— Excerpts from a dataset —
10-methyl-undecanoyl-ACPmalonyl-[acyl-carrier-protein] C-acyltransferase (decarboxylating) | 10-methyl-undecanoyl-ACP + H+ + Malonyl-[acyl-carrier protein] -> 12-methyl-3-oxo-tridecanoyl-ACP + acyl carrier protein + CO2 | cytoplasm | 2.3.1.41 | 585520.4.peg.199 and 585520.4.peg.203 | -
12-methyl-3-oxo-tridecanoyl-ACPNADP+ oxidoreductase | 12-methyl-3-oxo-tridecanoyl-ACP + H+ + NADPH <-> 12-methyl-3-hydroxy-tridecanoyl-ACP + NADP+ | cytoplasm | 1.1.1.100 | 585520.4.peg.202 or 585520.4.peg.649 | -
12-methyl-3-hydroxy-tridecanoyl-ACP hydro-lyase | 12-methyl-3-hydroxy-tridecanoyl-ACP -> 12-methyl-trans-tridec-2-enoyl-ACP + H2O | cytoplasm | 4.2.1.59 | 585520.4.peg.197 or 585520.4.peg.205 | -
12-methyl-trans-tridec-2-enoyl-ACPNAD+ oxidoreductase (A-specific) | 12-methyl-trans-tridec-2-enoyl-ACP + H+ + NADH -> 12-methyl-tridecanoyl-ACP + NAD+ | cytoplasm | 1.3.1.9 | 585520.4.peg.209 | -
12-methyl-tridecanoyl-ACPmalonyl-[acyl-carrier-protein] C-acyltransferase (decarboxylating) | 12-methyl-tridecanoyl-ACP + H+ + Malonyl-[acyl-carrier protein] -> 14-methyl-3-oxo-pentadecanoyl-ACP + acyl carrier protein + CO2 | cytoplasm | 2.3.1.41 | 585520.4.peg.199 and 585520.4.peg.203 | -
14-methyl-3-oxo-pentadecanoyl-ACPNADP+ oxidoreductase | 14-methyl-3-oxo-pentadecanoyl-ACP + H+ + NADPH <-> 14-methyl-3-hydroxy-pentadecanoyl-ACP + NADP+ | cytoplasm | 1.1.1.100 | 585520.4.peg.202 or 585520.4.peg.649 | -
14-methyl-3-hydroxy-pentadecanoyl-ACP hydro-lyase | 14-methyl-3-hydroxy-pentadecanoyl-ACP -> 14-methyl-trans-pentadec-2-enoyl-ACP + H2O | cytoplasm | 4.2.1.59 | 585520.4.peg.197 or 585520.4.peg.205 | -
14-methyl-trans-pentadec-2-enoyl-ACPNAD+ oxidoreductase (A-specific) | 14-methyl-trans-pentadec-2-enoyl-ACP + H+ + NADH -> 14-methyl-pentadecanoyl-ACP + NAD+ | cytoplasm | 1.3.1.9 | 585520.4.peg.209 | -
3-methylbutanoyl-ACPmalonyl-[acyl-carrier-protein] C-acyltransferase (decarboxylating) | 3-methylbutanoyl-ACP,isovaleryl-ACP + H+ + Malonyl-[acyl-carrier protein] -> 5-methyl-3-oxo-hexanoyl-ACP + acyl carrier protein + CO2 | cytoplasm | 2.3.1.41 | 585520.4.peg.199 and 585520.4.peg.203 | -
5-methyl-3-oxo-hexanoyl-ACPNADP+ oxidoreductase | 5-methyl-3-oxo-hexanoyl-ACP + H+ + NADPH <-> 5-methyl-3-hydroxy-hexanoyl-ACP + NADP+ | cytoplasm | 1.1.1.100 | 585520.4.peg.202 or 585520.4.peg.649 | -
5-methyl-3-hydroxy-hexanoyl-ACP hydro-lyase | 5-methyl-3-hydroxy-hexanoyl-ACP -> 5-methyl-trans-hex-2-enoyl-ACP + H2O | cytoplasm | 4.2.1.59 | 585520.4.peg.197 or 585520.4.peg.205 | -
5-methyl-trans-hex-2-enoyl-ACPNAD+ oxidoreductase (A-specific) | 5-methyl-trans-hex-2-enoyl-ACP + H+ + NADH -> 5-methyl-hexanoyl-ACP + NAD+ | cytoplasm | 1.3.1.9 | 585520.4.peg.209 | -
5-methyl-hexanoyl-ACPmalonyl-[acyl-carrier-protein] C-acyltransferase (decarboxylating) | 5-methyl-hexanoyl-ACP + H+ + Malonyl-[acyl-carrier protein] -> 7-methyl-3-oxo-octanoyl-ACP + acyl carrier protein + CO2 | cytoplasm | 2.3.1.41 | 585520.4.peg.199 and 585520.4.peg.203 | -
7-methyl-3-oxo-octanoyl-ACPNADP+ oxidoreductase | 7-methyl-3-oxo-octanoyl-ACP + H+ + NADPH <-> 7-methyl-3-hydroxy-octanoyl-ACP + NADP+ | cytoplasm | 1.1.1.100 | 585520.4.peg.202 or 585520.4.peg.649 | -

— YOUR ASSIGNMENT —
Could you transcribe every entry exactly, without altering anything?

— SOLUTION TO THIS PROBLEM —
10-methyl-undecanoyl-ACPmalonyl-[acyl-carrier-protein] C-acyltransferase (decarboxylating) | 10-methyl-undecanoyl-ACP + H+ + Malonyl-[acyl-carrier protein] -> 12-methyl-3-oxo-tridecanoyl-ACP + acyl carrier protein + CO2 | cytoplasm | 2.3.1.41 | 585520.4.peg.199 and 585520.4.peg.203 | -
12-methyl-3-oxo-tridecanoyl-ACPNADP+ oxidoreductase | 12-methyl-3-oxo-tridecanoyl-ACP + H+ + NADPH <-> 12-methyl-3-hydroxy-tridecanoyl-ACP + NADP+ | cytoplasm | 1.1.1.100 | 585520.4.peg.202 or 585520.4.peg.649 | -
12-methyl-3-hydroxy-tridecanoyl-ACP hydro-lyase | 12-methyl-3-hydroxy-tridecanoyl-ACP -> 12-methyl-trans-tridec-2-enoyl-ACP + H2O | cytoplasm | 4.2.1.59 | 585520.4.peg.197 or 585520.4.peg.205 | -
12-methyl-trans-tridec-2-enoyl-ACPNAD+ oxidoreductase (A-specific) | 12-methyl-trans-tridec-2-enoyl-ACP + H+ + NADH -> 12-methyl-tridecanoyl-ACP + NAD+ | cytoplasm | 1.3.1.9 | 585520.4.peg.209 | -
12-methyl-tridecanoyl-ACPmalonyl-[acyl-carrier-protein] C-acyltransferase (decarboxylating) | 12-methyl-tridecanoyl-ACP + H+ + Malonyl-[acyl-carrier protein] -> 14-methyl-3-oxo-pentadecanoyl-ACP + acyl carrier protein + CO2 | cytoplasm | 2.3.1.41 | 585520.4.peg.199 and 585520.4.peg.203 | -
14-methyl-3-oxo-pentadecanoyl-ACPNADP+ oxidoreductase | 14-methyl-3-oxo-pentadecanoyl-ACP + H+ + NADPH <-> 14-methyl-3-hydroxy-pentadecanoyl-ACP + NADP+ | cytoplasm | 1.1.1.100 | 585520.4.peg.202 or 585520.4.peg.649 | -
14-methyl-3-hydroxy-pentadecanoyl-ACP hydro-lyase | 14-methyl-3-hydroxy-pentadecanoyl-ACP -> 14-methyl-trans-pentadec-2-enoyl-ACP + H2O | cytoplasm | 4.2.1.59 | 585520.4.peg.197 or 585520.4.peg.205 | -
14-methyl-trans-pentadec-2-enoyl-ACPNAD+ oxidoreductase (A-specific) | 14-methyl-trans-pentadec-2-enoyl-ACP + H+ + NADH -> 14-methyl-pentadecanoyl-ACP + NAD+ | cytoplasm | 1.3.1.9 | 585520.4.peg.209 | -
3-methylbutanoyl-ACPmalonyl-[acyl-carrier-protein] C-acyltransferase (decarboxylating) | 3-methylbutanoyl-ACP,isovaleryl-ACP + H+ + Malonyl-[acyl-carrier protein] -> 5-methyl-3-oxo-hexanoyl-ACP + acyl carrier protein + CO2 | cytoplasm | 2.3.1.41 | 585520.4.peg.199 and 585520.4.peg.203 | -
5-methyl-3-oxo-hexanoyl-ACPNADP+ oxidoreductase | 5-methyl-3-oxo-hexanoyl-ACP + H+ + NADPH <-> 5-methyl-3-hydroxy-hexanoyl-ACP + NADP+ | cytoplasm | 1.1.1.100 | 585520.4.peg.202 or 585520.4.peg.649 | -
5-methyl-3-hydroxy-hexanoyl-ACP hydro-lyase | 5-methyl-3-hydroxy-hexanoyl-ACP -> 5-methyl-trans-hex-2-enoyl-ACP + H2O | cytoplasm | 4.2.1.59 | 585520.4.peg.197 or 585520.4.peg.205 | -
5-methyl-trans-hex-2-enoyl-ACPNAD+ oxidoreductase (A-specific) | 5-methyl-trans-hex-2-enoyl-ACP + H+ + NADH -> 5-methyl-hexanoyl-ACP + NAD+ | cytoplasm | 1.3.1.9 | 585520.4.peg.209 | -
5-methyl-hexanoyl-ACPmalonyl-[acyl-carrier-protein] C-acyltransferase (decarboxylating) | 5-methyl-hexanoyl-ACP + H+ + Malonyl-[acyl-carrier protein] -> 7-methyl-3-oxo-octanoyl-ACP + acyl carrier protein + CO2 | cytoplasm | 2.3.1.41 | 585520.4.peg.199 and 585520.4.peg.203 | -
7-methyl-3-oxo-octanoyl-ACPNADP+ oxidoreductase | 7-methyl-3-oxo-octanoyl-ACP + H+ + NADPH <-> 7-methyl-3-hydroxy-octanoyl-ACP + NADP+ | cytoplasm | 1.1.1.100 | 585520.4.peg.202 or 585520.4.peg.649 | -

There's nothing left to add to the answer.